> **PROBLEM DETAILS**:
Exactly reproduce the lines from the top of the entries below through the line containing "Parent terms: is a amino", with both ends included.
DATA FOR THE TASK Block Start
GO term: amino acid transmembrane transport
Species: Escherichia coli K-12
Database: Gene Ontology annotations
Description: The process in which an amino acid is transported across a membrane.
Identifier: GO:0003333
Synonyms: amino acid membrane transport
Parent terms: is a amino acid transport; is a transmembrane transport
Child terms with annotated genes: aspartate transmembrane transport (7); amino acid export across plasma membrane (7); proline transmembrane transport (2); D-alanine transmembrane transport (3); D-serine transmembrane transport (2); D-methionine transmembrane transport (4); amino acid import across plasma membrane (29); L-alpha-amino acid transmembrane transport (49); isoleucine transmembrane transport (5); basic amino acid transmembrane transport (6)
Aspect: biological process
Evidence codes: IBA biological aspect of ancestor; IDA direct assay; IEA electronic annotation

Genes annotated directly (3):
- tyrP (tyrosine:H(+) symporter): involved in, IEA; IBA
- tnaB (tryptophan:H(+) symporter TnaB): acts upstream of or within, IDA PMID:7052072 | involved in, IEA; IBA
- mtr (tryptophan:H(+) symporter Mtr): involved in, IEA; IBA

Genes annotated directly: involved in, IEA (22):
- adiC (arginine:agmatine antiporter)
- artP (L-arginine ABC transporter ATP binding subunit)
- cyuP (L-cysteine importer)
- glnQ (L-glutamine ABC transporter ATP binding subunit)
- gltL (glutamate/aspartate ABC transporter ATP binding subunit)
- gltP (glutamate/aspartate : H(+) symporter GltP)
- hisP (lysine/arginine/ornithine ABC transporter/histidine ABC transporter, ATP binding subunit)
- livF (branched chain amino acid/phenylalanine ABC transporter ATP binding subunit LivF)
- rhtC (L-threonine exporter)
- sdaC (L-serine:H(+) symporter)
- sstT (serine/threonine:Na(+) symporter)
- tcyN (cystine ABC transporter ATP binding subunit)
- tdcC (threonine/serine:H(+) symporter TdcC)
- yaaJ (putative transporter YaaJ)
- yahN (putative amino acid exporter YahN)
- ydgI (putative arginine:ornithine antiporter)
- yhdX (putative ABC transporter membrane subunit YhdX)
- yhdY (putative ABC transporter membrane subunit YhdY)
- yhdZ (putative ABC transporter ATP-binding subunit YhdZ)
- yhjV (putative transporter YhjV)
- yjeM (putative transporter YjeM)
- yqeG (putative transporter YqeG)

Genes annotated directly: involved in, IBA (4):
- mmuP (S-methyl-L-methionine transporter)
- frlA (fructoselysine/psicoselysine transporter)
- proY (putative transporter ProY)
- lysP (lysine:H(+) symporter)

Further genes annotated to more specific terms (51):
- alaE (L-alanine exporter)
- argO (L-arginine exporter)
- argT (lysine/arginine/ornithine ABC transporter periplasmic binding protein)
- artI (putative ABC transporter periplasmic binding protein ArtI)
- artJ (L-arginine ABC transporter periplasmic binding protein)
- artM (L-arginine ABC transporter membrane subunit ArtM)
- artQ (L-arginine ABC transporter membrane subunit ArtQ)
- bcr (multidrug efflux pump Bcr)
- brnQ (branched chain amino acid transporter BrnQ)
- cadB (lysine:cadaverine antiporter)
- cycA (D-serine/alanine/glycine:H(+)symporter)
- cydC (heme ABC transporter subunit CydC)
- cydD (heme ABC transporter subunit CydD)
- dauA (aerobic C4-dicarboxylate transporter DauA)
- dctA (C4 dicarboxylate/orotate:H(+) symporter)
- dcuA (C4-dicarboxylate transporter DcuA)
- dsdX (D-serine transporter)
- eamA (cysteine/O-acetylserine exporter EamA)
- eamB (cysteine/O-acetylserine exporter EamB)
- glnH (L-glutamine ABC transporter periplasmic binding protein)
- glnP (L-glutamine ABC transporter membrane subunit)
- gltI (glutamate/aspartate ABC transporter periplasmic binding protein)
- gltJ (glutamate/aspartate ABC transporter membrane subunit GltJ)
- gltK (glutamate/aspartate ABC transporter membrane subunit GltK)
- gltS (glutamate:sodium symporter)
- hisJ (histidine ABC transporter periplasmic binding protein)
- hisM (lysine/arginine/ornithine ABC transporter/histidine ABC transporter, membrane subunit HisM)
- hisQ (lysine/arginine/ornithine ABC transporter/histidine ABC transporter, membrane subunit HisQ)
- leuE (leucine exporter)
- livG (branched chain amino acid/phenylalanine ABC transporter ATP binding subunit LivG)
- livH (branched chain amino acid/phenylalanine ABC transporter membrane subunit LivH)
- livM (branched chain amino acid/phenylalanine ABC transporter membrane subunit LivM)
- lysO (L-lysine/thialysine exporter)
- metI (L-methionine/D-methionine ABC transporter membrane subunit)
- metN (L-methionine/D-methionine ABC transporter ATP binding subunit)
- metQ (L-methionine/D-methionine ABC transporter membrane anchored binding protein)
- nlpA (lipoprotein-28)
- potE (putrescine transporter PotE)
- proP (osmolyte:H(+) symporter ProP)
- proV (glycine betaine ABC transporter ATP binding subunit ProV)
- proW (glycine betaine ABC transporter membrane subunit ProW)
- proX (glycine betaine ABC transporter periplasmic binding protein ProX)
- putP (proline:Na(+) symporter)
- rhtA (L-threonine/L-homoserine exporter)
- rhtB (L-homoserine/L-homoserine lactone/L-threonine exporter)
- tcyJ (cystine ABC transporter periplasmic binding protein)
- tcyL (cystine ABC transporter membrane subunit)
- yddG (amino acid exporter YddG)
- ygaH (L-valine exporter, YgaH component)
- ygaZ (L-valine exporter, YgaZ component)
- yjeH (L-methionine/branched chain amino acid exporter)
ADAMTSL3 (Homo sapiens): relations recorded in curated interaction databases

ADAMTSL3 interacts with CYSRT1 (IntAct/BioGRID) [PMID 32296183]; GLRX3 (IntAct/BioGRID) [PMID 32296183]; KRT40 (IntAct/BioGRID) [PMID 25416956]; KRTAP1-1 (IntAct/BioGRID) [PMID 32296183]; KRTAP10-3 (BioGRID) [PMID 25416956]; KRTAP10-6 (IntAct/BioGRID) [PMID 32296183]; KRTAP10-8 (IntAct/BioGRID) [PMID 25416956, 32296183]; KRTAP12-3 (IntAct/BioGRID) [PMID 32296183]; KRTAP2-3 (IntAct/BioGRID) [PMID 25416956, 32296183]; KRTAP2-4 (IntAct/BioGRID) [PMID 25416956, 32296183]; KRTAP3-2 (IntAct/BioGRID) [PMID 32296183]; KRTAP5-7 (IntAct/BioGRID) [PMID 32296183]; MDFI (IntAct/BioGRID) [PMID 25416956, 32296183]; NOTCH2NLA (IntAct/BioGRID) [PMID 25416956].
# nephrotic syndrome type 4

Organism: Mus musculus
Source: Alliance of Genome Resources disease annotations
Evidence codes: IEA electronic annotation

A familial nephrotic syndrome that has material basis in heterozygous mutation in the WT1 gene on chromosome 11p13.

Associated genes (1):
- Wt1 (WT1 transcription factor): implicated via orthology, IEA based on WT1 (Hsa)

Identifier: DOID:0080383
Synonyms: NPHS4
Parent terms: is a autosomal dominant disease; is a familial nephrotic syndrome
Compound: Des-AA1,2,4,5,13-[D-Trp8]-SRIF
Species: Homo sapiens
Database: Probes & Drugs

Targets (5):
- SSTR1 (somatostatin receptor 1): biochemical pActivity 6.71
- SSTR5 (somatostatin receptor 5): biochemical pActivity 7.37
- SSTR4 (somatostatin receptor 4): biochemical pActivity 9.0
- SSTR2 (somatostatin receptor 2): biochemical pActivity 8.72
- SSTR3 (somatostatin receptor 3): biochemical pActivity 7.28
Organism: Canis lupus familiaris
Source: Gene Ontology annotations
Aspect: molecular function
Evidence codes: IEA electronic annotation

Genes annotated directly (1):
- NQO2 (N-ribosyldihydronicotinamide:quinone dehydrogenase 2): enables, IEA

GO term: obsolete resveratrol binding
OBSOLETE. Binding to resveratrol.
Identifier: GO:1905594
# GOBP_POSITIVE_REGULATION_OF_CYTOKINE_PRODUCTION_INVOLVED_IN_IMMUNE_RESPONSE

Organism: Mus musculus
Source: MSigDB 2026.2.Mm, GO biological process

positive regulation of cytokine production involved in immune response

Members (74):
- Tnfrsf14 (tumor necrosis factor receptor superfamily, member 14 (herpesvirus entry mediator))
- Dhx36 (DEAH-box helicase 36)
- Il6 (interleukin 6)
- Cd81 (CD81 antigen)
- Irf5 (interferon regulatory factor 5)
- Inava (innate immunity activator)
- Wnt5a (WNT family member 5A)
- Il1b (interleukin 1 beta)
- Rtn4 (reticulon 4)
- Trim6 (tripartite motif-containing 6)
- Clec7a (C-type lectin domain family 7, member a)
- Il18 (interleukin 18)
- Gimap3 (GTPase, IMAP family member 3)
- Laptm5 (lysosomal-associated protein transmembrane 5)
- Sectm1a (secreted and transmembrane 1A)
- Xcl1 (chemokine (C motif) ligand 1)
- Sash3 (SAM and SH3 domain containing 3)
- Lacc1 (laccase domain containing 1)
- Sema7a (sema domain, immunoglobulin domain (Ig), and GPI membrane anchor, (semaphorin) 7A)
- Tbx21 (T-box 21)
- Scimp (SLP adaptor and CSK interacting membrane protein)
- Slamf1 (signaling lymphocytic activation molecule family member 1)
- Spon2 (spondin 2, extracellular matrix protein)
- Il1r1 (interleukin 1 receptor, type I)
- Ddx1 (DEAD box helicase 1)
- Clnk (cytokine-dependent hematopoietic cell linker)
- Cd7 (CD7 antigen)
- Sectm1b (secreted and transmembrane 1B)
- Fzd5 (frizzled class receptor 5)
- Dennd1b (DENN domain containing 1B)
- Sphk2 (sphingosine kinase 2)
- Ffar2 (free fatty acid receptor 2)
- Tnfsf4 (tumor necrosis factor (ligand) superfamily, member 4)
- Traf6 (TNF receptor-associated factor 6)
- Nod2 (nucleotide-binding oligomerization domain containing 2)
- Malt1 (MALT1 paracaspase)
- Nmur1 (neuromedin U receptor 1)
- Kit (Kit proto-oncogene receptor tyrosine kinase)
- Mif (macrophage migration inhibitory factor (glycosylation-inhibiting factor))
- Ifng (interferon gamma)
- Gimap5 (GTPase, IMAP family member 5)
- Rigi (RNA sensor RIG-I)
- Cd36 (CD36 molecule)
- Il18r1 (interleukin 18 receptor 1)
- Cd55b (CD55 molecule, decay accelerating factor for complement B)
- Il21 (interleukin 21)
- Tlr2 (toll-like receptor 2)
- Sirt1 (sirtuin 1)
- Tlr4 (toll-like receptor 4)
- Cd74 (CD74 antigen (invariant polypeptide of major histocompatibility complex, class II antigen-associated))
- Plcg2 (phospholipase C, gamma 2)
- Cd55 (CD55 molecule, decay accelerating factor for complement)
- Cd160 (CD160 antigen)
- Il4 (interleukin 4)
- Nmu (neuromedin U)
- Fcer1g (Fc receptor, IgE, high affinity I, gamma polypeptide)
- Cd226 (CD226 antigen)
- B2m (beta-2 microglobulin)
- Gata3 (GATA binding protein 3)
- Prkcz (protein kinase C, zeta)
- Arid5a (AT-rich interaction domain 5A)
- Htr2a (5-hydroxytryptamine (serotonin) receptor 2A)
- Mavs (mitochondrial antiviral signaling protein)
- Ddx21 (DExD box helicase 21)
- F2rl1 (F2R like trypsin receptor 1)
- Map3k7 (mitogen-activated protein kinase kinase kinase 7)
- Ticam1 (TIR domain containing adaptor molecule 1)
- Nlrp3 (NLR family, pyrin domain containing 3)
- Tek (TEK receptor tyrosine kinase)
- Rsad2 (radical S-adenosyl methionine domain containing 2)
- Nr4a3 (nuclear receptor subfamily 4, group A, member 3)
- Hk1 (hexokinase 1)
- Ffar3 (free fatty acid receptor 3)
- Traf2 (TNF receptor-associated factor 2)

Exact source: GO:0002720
DATA FOR THE TASK Block End
> **REPLY TO THE EXERCISE**:
GO term: amino acid transmembrane transport
Species: Escherichia coli K-12
Database: Gene Ontology annotations
Description: The process in which an amino acid is transported across a membrane.
Identifier: GO:0003333
Synonyms: amino acid membrane transport
Parent terms: is a amino acid transport; is a transmembrane transport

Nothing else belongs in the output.